Find the theoretical yield when 100 mL of 0.1 M NaI is reacted with 0.50 mL of Br2 (density: 3.10 g/mL) to produce NaBr and I2. What is the actual yield if the percent yield is 81%? (Atomic masses (g/mol): Na, 22.99; I, 126.9; Br, 79.90)
I solve these limiting reagent problems the long way by solving two simpler stoichiometry problems. Here is a step by step procedure for solving the simple stoichiometry problems.
http://www.jiskha.com/science/chemistry/stoichiometry.html
Solve the first time using moles NaI (moles = M x L) and solve for moles I2 produced. Solve the second time using moles Br2 for moles I2 formed. You have two answers and of course one of them must be wrong. In limiting reagent problems, the smaller value is ALWAYS the correct one to use.
The equation is
2NaI + Br2 ==> 2NaBr + I2.
After finding the theoretical yield from the calculations above, then
theoretical yield x 0.81 = actual yield.
Post your work if you get stuck.
To find the theoretical yield, we need to calculate the number of moles of NaI and Br2 and determine which is the limiting reactant.
First, let's calculate the number of moles of NaI:
Molarity (M) = moles/volume (L)
Given:
Volume of NaI solution = 100 mL = 0.1 L
Molarity (NaI) = 0.1 M
Moles of NaI = Molarity × Volume
= 0.1 M × 0.1 L
= 0.01 moles
Next, let's calculate the number of moles of Br2:
Density = mass/volume
Given:
Volume of Br2 = 0.50 mL
Density of Br2 = 3.10 g/mL
Mass of Br2 = Density × Volume
= 3.10 g/mL × 0.50 mL
= 1.55 g
Now, let's convert the mass of Br2 to moles using its molar mass:
Molar mass (Br2) = 79.90 g/mol
Moles of Br2 = Mass/Molar mass
= 1.55 g/79.90 g/mol
= 0.0194 moles
Now, we need to determine the limiting reactant. We compare the number of moles of NaI and Br2 and use the stoichiometry of the balanced equation to see which one will react with the other in the limiting amount.

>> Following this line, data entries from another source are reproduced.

oxo-arpromidine
Type: synthetic organic

Targets:
H1 receptor [HRH1] (agonist, full agonist; pKi 4.5; human; PMID 16394198)
H2 receptor [HRH2] (agonist, full agonist; pKi 7.0; human; PMID 16394198)
Pathway: triacylglycerol biosynthesis
Organism: Dictyostelium discoideum (Social amoeba)

Class: Glycerolipid metabolism

Member: Diacylglycerol O-acyltransferase 2, gene dgat2, UniProt Q54GC1, EC 2.3.1.20, 2.3.1.76
  an acyl-CoA + a 1,2-diacyl-sn-glycerol => a triacyl-sn-glycerol + CoA [RHEA:10868]
  all-trans-retinol + an acyl-CoA => an all-trans-retinyl ester + CoA [RHEA:11488]
  2-(9Z-octadecenoyl)-glycerol + (9Z)-octadecenoyl-CoA => 1,2-di-(9Z-octadecenoyl)-sn-glycerol + CoA [RHEA:37911]
  1,2-di-(9Z-octadecenoyl)-sn-glycerol + (9Z)-octadecenoyl-CoA => 1,2,3-tri-(9Z-octadecenoyl)-glycerol + CoA [RHEA:38219]
  all-trans-retinol + hexadecanoyl-CoA => all-trans-retinyl hexadecanoate + CoA [RHEA:38175]
  1-O-(9Z-octadecenyl)-glycerol + (9Z)-octadecenoyl-CoA => 1-O-(9Z-octadecyl)-3-(9Z-octadecenoyl)-glycerol + CoA [RHEA:55340]
  1-(9Z-octadecenoyl)-glycerol + (9Z)-octadecenoyl-CoA => 1,2-di-(9Z-octadecenoyl)-glycerol + CoA [RHEA:37915]
  1,2-di-(9Z-octadecenoyl)-sn-glycerol + hexadecanoyl-CoA => 1,2-di-(9Z)-octadecenoyl-3-hexadecanoyl-sn-glycerol + CoA [RHEA:38163]
  1,3-di-(9Z-octadecenoyl)-glycerol + (9Z)-octadecenoyl-CoA => 1,2,3-tri-(9Z-octadecenoyl)-glycerol + CoA [RHEA:38435]
  2,3-di-(9Z)-octadecenoyl-sn-glycerol + (9Z)-octadecenoyl-CoA => 1,2,3-tri-(9Z-octadecenoyl)-glycerol + CoA [RHEA:38439]
  2-(9Z-octadecenoyl)-glycerol + hexadecanoyl-CoA => 1-hexadecanoyl-2-(9Z-octadecenoyl)-sn-glycerol + CoA [RHEA:38071]
  Location: Endoplasmic reticulum membrane; Multi-pass membrane protein
Reaction: S-Adenosyl-L-methionine + Olivetol <-> S-Adenosyl-L-homocysteine + 3-Methoxy-5-pentylphenol (SABIO-RK)

Sorghum bicolor: enzyme, OMT3 (A8QW53). Source: A functional genomics investigation of allelochemical biosynthesis in Sorghum bicolor root hairs (PMID 17998204).
  - Olivetol + S-Adenosyl-L-methionine => S-Adenosyl-L-homocysteine + 3-Methoxy-5-pentylphenol; tissue root hair; rate law Michaelis-Menten; recombinant; 30 °C; Km(Olivetol) 0.000152 M, kcat/Km(Olivetol) 3.1 M^-1 s^-1, kcat 0.00047 s^-1, concentration(Olivetol) 1e-05 to 0.01 M, concentration(unknown compound) 0.13 mg/ml, Vmax 1.09e-08 mol s^-1 g^-1
CCL24 (Homo sapiens): relations recorded in Comparative Toxicogenomics Database
Pathway Commons computed the links between genes from records about chemicals. Many just mean that two genes share a chemical or a treatment in the cited papers.

CCL24 has its expression controlled by ALB [PMID 30953400].
CCL24 is affected by 1-nitropyrene [PMID 19428942]; Arsenic [PMID 24675094, 25304211]; Arsenic Trioxide [PMID 19828696]; Lactic Acid [PMID 30851411]; N-acetyl-L-cysteine [PMID 26138014]; Zinc deficiency [PMID 18356318]; all-trans-retinoic acid [PMID 19828696, 33167477]; benzo[a]pyrene [PMID 27901495]; cadmium dichloride [PMID 26138014]; iron(2+) sulfate (anhydrous) [PMID 19428942]; silicon dioxide [PMID 19428942]; zinc dichloride [PMID 19428942].
Pathway figure: Cellular context of TLR5 engagement by UPEC FliC in the bladder leading to early IL-10 induction
Paper: Rapid Bladder Interleukin-10 Synthesis in Response to Uropathogenic Escherichia coli Is Part of a Defense Strategy Triggered by the Major Bacterial Flagellar Filament FliC and Contingent on TLR5. Dhruba Acharya, et al. mSphere. 2019 Nov-Dec;4(6):e00545-19. PMC6881718, F6
Text mining of the figure suggests these Homo sapiens genes: TLR1, TLR2, RAC1, TOLLIP, MYD88, TIRAP, TLR6, CASP8, FADD, LBP, CD14, TAB1, IRAK4, TAB2, TLR4, TRAF6, IRAK1, TLR5, CD40, IRF5, CD80, CD86, IRF7, CTSK, TLR9, TBK1, TRAF3, TLR3, IRF3, STAT1, TLR7

Caption: Cellular context of TLR5 engagement by UPEC FliC in the bladder leading to early IL-10 induction. Gene transcriptional responses analyzed using innateDB and overlaid on KEGG pathway 4620 Toll-like receptor signaling. Color key: green, downregulated; red, upregulated; yellow box, TLR5-dependent; other diagram components are per KEGG definitions. The illustration highlights possible signaling transduction mechanisms (center) that are engaged by FliC, leading to rapid IL-10 synthesis in the bladder. IL-10 does not form part of the canonical KEGG pathway 4620 but is included as a notional product of TLR5 engagement based on the findings of this study.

The balanced equation for the reaction is:
2NaI + Br2 -> 2NaBr + I2
From the balanced equation, we see that 2 moles of NaI react with 1 mole of Br2.
For NaI:
Moles available = 0.01 moles
For Br2:
Moles available = 0.0194 moles
We compare the moles of NaI to Br2 using the stoichiometry. Since the ratio of NaI to Br2 is 2:1, we need to use half the number of moles for NaI so that they can react in the balanced ratio.
Adjusted moles of NaI = 0.01 moles / 2
= 0.005 moles
Comparing the adjusted moles of NaI and the moles of Br2, we see that the adjusted moles of NaI are smaller. Therefore, NaI is the limiting reactant.
Now, let's calculate the theoretical yield of NaBr and I2 based on the stoichiometry of the balanced equation.
From the balanced equation, we see that:
2 moles of NaI produce 2 moles of NaBr.
Since we have 0.005 moles of NaI, the moles of NaBr produced would be the same.
Next, we determine the molar mass of NaBr:
Molar mass (NaBr) = Atomic mass (Na) + Atomic mass (Br)
= 22.99 g/mol + 79.90 g/mol
= 102.89 g/mol
The theoretical yield of NaBr can be calculated as follows:
Theoretical yield (NaBr) = Moles of NaBr × Molar mass (NaBr)
= 0.005 moles × 102.89 g/mol
= 0.514 g
To find the actual yield, we use the percent yield formula:
Percent yield = (Actual yield/Theoretical yield) × 100
Given that the percent yield is 81%, we rearrange the formula to solve for the actual yield:
Actual yield = (Percent yield/100) × Theoretical yield
= (81/100) × 0.514 g
≈ 0.417 g
Therefore, the actual yield is approximately 0.417 grams.